-- BRIEF --
Would you please copy out each entry exactly?

Stored items from a collection

━━━━━━━━

ICD10:F
Homo sapiens, DISEASES (Jensen lab), knowledge channel; confidence from 1 to 5

Genes annotated directly (7):
- APOE (apolipoprotein E): confidence 4, AmyCo; UniProtKB-KW | confidence 5, MedlinePlus
- MAPT (microtubule associated protein tau): confidence 4, AmyCo; UniProtKB-KW | confidence 5, MedlinePlus
- PSEN1 (presenilin 1): confidence 5, MedlinePlus | confidence 4, UniProtKB-KW
- PSEN2 (presenilin 2): confidence 5, MedlinePlus | confidence 4, UniProtKB-KW
- CTSD (cathepsin D): confidence 4, AmyCo; UniProtKB-KW
- SNCA (synuclein alpha): confidence 4, AmyCo; UniProtKB-KW | confidence 5, MedlinePlus
- APP (amyloid beta precursor protein): confidence 4, AmyCo; UniProtKB-KW | confidence 5, MedlinePlus

Genes annotated directly: confidence 4, UniProtKB-KW (13):
- ABCA7 (ATP binding cassette subfamily A member 7)
- ADAM10 (ADAM metallopeptidase domain 10)
- DBN1 (drebrin 1)
- GSK3A (glycogen synthase kinase 3 alpha)
- GSK3B (glycogen synthase kinase 3 beta)
- MT-ND1 (mitochondrially encoded NADH dehydrogenase 1)
- MT-ND2 (mitochondrially encoded NADH dehydrogenase 2)
- PPP5C (protein phosphatase 5 catalytic subunit)
- RALGPS2 (Ral GEF with PH domain and SH3 binding motif 2)
- SORL1 (sortilin related receptor 1)
- TM2D3 (TM2 domain containing 3)
- TREM2 (triggering receptor expressed on myeloid cells 2)
- UNC5C (unc-5 netrin receptor C)

Genes annotated directly: confidence 5, MedlinePlus (81):
- ABCA13 (ATP binding cassette subfamily A member 13)
- ABCB7 (ATP binding cassette subfamily B member 7)
- ADNP (activity dependent neuroprotector homeobox)
- AKT1 (AKT serine/threonine kinase 1)
- ANK2 (ankyrin 2)
- ARID1B (AT-rich interaction domain 1B)
- ASH1L (ASH1 like histone lysine methyltransferase)
- ASXL3 (ASXL transcriptional regulator 3)
- BMAL1 (basic helix-loop-helix ARNT like 1)
- C4A (complement C4A (Chido/Rodgers blood group))
- CACNA1H (calcium voltage-gated channel subunit alpha1 H)
- CHD2 (chromodomain helicase DNA binding protein 2)
- CHD8 (chromodomain helicase DNA binding protein 8)
- CHKB (choline kinase beta)
- CHMP2B (charged multivesicular body protein 2B)
- CLOCK (clock circadian regulator)
- CNTN4 (contactin 4)
- CNTNAP2 (contactin associated protein 2)
- COMT (catechol-O-methyltransferase)
- CPT1B (carnitine palmitoyltransferase 1B)
- CRY2 (cryptochrome circadian regulator 2)
- CTNND2 (catenin delta 2)
- DGCR2 (DiGeorge syndrome critical region gene 2)
- DGCR8 (DGCR8 microprocessor complex subunit)
- DRD2 (dopamine receptor D2)
- DSCAM (DS cell adhesion molecule)
- DYRK1A (dual specificity tyrosine phosphorylation regulated kinase 1A)
- EIF4E (eukaryotic translation initiation factor 4E)
- GABRA4 (gamma-aminobutyric acid type A receptor subunit alpha4)
- GABRA5 (gamma-aminobutyric acid type A receptor subunit alpha5)
- GABRB1 (gamma-aminobutyric acid type A receptor subunit beta1)
- GABRB3 (gamma-aminobutyric acid type A receptor subunit beta3)
- GABRR1 (gamma-aminobutyric acid type A receptor subunit rho1)
- GABRR3 (gamma-aminobutyric acid type A receptor subunit rho3)
- GBA1 (glucosylceramidase beta 1)
- GRIN2B (glutamate ionotropic receptor NMDA type subunit 2B)
- GRN (granulin precursor)
- HLA-DQA1 (major histocompatibility complex, class II, DQ alpha 1)
- HLA-DQB1 (major histocompatibility complex, class II, DQ beta 1)
- HLA-DRB1 (major histocompatibility complex, class II, DR beta 1)
- HTR2A (5-hydroxytryptamine receptor 2A)
- KATNAL2 (katanin catalytic subunit A1 like 2)
- KCNQ3 (potassium voltage-gated channel subfamily Q member 3)
- KCNQ5 (potassium voltage-gated channel subfamily Q member 5)
- KDM5A (lysine demethylase 5A)
- KDM5B (lysine demethylase 5B)
- MECP2 (methyl-CpG binding protein 2)
- MIR137 (microRNA 137)
- MYT1L (myelin transcription factor 1 like)
- NLGN1 (neuroligin 1)
- NLGN3 (neuroligin 3)
- NOS1AP (nitric oxide synthase 1 adaptor protein)
- NPAS2 (neuronal PAS domain protein 2)
- NRXN1 (neurexin 1)
- OLIG2 (oligodendrocyte transcription factor 2)
- OPN4 (opsin 4)
- P2RY11 (purinergic receptor P2Y11)
- PER2 (period circadian regulator 2)
- POGZ (pogo transposable element derived with ZNF domain)
- PTCHD1 (patched domain containing 1)
- PTEN (phosphatase and tensin homolog)
- RELN (reelin)
- RPL10 (ribosomal protein L10)
- RTN4R (reticulon 4 receptor)
- SCN2A (sodium voltage-gated channel alpha subunit 2)
- SHANK2 (SH3 and multiple ankyrin repeat domains 2)
- SHANK3 (SH3 and multiple ankyrin repeat domains 3)
- SLC6A4 (solute carrier family 6 member 4)
- SLITRK1 (SLIT and NTRK like family member 1)
- SNCB (synuclein beta)
- SYN1 (synapsin I)
- SYN2 (synapsin II)
- SYNGAP1 (synaptic Ras GTPase activating protein 1)
- TBR1 (T-box brain transcription factor 1)
- TMLHE (trimethyllysine hydroxylase, epsilon)
- TNF (tumor necrosis factor)
- TNFRSF1B (TNF receptor superfamily member 1B)
- TOP3B (DNA topoisomerase III beta)
- UBE3A (ubiquitin protein ligase E3A)
- YWHAE (tyrosine 3-monooxygenase/tryptophan 5-monooxygenase activation protein epsilon)
- ZDHHC8 (zDHHC palmitoyltransferase 8)

Genes annotated directly: confidence 4, AmyCo (8):
HSPG2 CLU A2M APCS CST3 CTSB IL6 SERPINA3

━━━━━━━━

-- ANSWER BELOW --
ICD10:F
Homo sapiens, DISEASES (Jensen lab), knowledge channel; confidence from 1 to 5

Genes annotated directly (7):
- APOE (apolipoprotein E): confidence 4, AmyCo; UniProtKB-KW | confidence 5, MedlinePlus
- MAPT (microtubule associated protein tau): confidence 4, AmyCo; UniProtKB-KW | confidence 5, MedlinePlus
- PSEN1 (presenilin 1): confidence 5, MedlinePlus | confidence 4, UniProtKB-KW
- PSEN2 (presenilin 2): confidence 5, MedlinePlus | confidence 4, UniProtKB-KW
- CTSD (cathepsin D): confidence 4, AmyCo; UniProtKB-KW
- SNCA (synuclein alpha): confidence 4, AmyCo; UniProtKB-KW | confidence 5, MedlinePlus
- APP (amyloid beta precursor protein): confidence 4, AmyCo; UniProtKB-KW | confidence 5, MedlinePlus

Genes annotated directly: confidence 4, UniProtKB-KW (13):
- ABCA7 (ATP binding cassette subfamily A member 7)
- ADAM10 (ADAM metallopeptidase domain 10)
- DBN1 (drebrin 1)
- GSK3A (glycogen synthase kinase 3 alpha)
- GSK3B (glycogen synthase kinase 3 beta)
- MT-ND1 (mitochondrially encoded NADH dehydrogenase 1)
- MT-ND2 (mitochondrially encoded NADH dehydrogenase 2)
- PPP5C (protein phosphatase 5 catalytic subunit)
- RALGPS2 (Ral GEF with PH domain and SH3 binding motif 2)
- SORL1 (sortilin related receptor 1)
- TM2D3 (TM2 domain containing 3)
- TREM2 (triggering receptor expressed on myeloid cells 2)
- UNC5C (unc-5 netrin receptor C)

Genes annotated directly: confidence 5, MedlinePlus (81):
- ABCA13 (ATP binding cassette subfamily A member 13)
- ABCB7 (ATP binding cassette subfamily B member 7)
- ADNP (activity dependent neuroprotector homeobox)
- AKT1 (AKT serine/threonine kinase 1)
- ANK2 (ankyrin 2)
- ARID1B (AT-rich interaction domain 1B)
- ASH1L (ASH1 like histone lysine methyltransferase)
- ASXL3 (ASXL transcriptional regulator 3)
- BMAL1 (basic helix-loop-helix ARNT like 1)
- C4A (complement C4A (Chido/Rodgers blood group))
- CACNA1H (calcium voltage-gated channel subunit alpha1 H)
- CHD2 (chromodomain helicase DNA binding protein 2)
- CHD8 (chromodomain helicase DNA binding protein 8)
- CHKB (choline kinase beta)
- CHMP2B (charged multivesicular body protein 2B)
- CLOCK (clock circadian regulator)
- CNTN4 (contactin 4)
- CNTNAP2 (contactin associated protein 2)
- COMT (catechol-O-methyltransferase)
- CPT1B (carnitine palmitoyltransferase 1B)
- CRY2 (cryptochrome circadian regulator 2)
- CTNND2 (catenin delta 2)
- DGCR2 (DiGeorge syndrome critical region gene 2)
- DGCR8 (DGCR8 microprocessor complex subunit)
- DRD2 (dopamine receptor D2)
- DSCAM (DS cell adhesion molecule)
- DYRK1A (dual specificity tyrosine phosphorylation regulated kinase 1A)
- EIF4E (eukaryotic translation initiation factor 4E)
- GABRA4 (gamma-aminobutyric acid type A receptor subunit alpha4)
- GABRA5 (gamma-aminobutyric acid type A receptor subunit alpha5)
- GABRB1 (gamma-aminobutyric acid type A receptor subunit beta1)
- GABRB3 (gamma-aminobutyric acid type A receptor subunit beta3)
- GABRR1 (gamma-aminobutyric acid type A receptor subunit rho1)
- GABRR3 (gamma-aminobutyric acid type A receptor subunit rho3)
- GBA1 (glucosylceramidase beta 1)
- GRIN2B (glutamate ionotropic receptor NMDA type subunit 2B)
- GRN (granulin precursor)
- HLA-DQA1 (major histocompatibility complex, class II, DQ alpha 1)
- HLA-DQB1 (major histocompatibility complex, class II, DQ beta 1)
- HLA-DRB1 (major histocompatibility complex, class II, DR beta 1)
- HTR2A (5-hydroxytryptamine receptor 2A)
- KATNAL2 (katanin catalytic subunit A1 like 2)
- KCNQ3 (potassium voltage-gated channel subfamily Q member 3)
- KCNQ5 (potassium voltage-gated channel subfamily Q member 5)
- KDM5A (lysine demethylase 5A)
- KDM5B (lysine demethylase 5B)
- MECP2 (methyl-CpG binding protein 2)
- MIR137 (microRNA 137)
- MYT1L (myelin transcription factor 1 like)
- NLGN1 (neuroligin 1)
- NLGN3 (neuroligin 3)
- NOS1AP (nitric oxide synthase 1 adaptor protein)
- NPAS2 (neuronal PAS domain protein 2)
- NRXN1 (neurexin 1)
- OLIG2 (oligodendrocyte transcription factor 2)
- OPN4 (opsin 4)
- P2RY11 (purinergic receptor P2Y11)
- PER2 (period circadian regulator 2)
- POGZ (pogo transposable element derived with ZNF domain)
- PTCHD1 (patched domain containing 1)
- PTEN (phosphatase and tensin homolog)
- RELN (reelin)
- RPL10 (ribosomal protein L10)
- RTN4R (reticulon 4 receptor)
- SCN2A (sodium voltage-gated channel alpha subunit 2)
- SHANK2 (SH3 and multiple ankyrin repeat domains 2)
- SHANK3 (SH3 and multiple ankyrin repeat domains 3)
- SLC6A4 (solute carrier family 6 member 4)
- SLITRK1 (SLIT and NTRK like family member 1)
- SNCB (synuclein beta)
- SYN1 (synapsin I)
- SYN2 (synapsin II)
- SYNGAP1 (synaptic Ras GTPase activating protein 1)
- TBR1 (T-box brain transcription factor 1)
- TMLHE (trimethyllysine hydroxylase, epsilon)
- TNF (tumor necrosis factor)
- TNFRSF1B (TNF receptor superfamily member 1B)
- TOP3B (DNA topoisomerase III beta)
- UBE3A (ubiquitin protein ligase E3A)
- YWHAE (tyrosine 3-monooxygenase/tryptophan 5-monooxygenase activation protein epsilon)
- ZDHHC8 (zDHHC palmitoyltransferase 8)

Genes annotated directly: confidence 4, AmyCo (8):
HSPG2 CLU A2M APCS CST3 CTSB IL6 SERPINA3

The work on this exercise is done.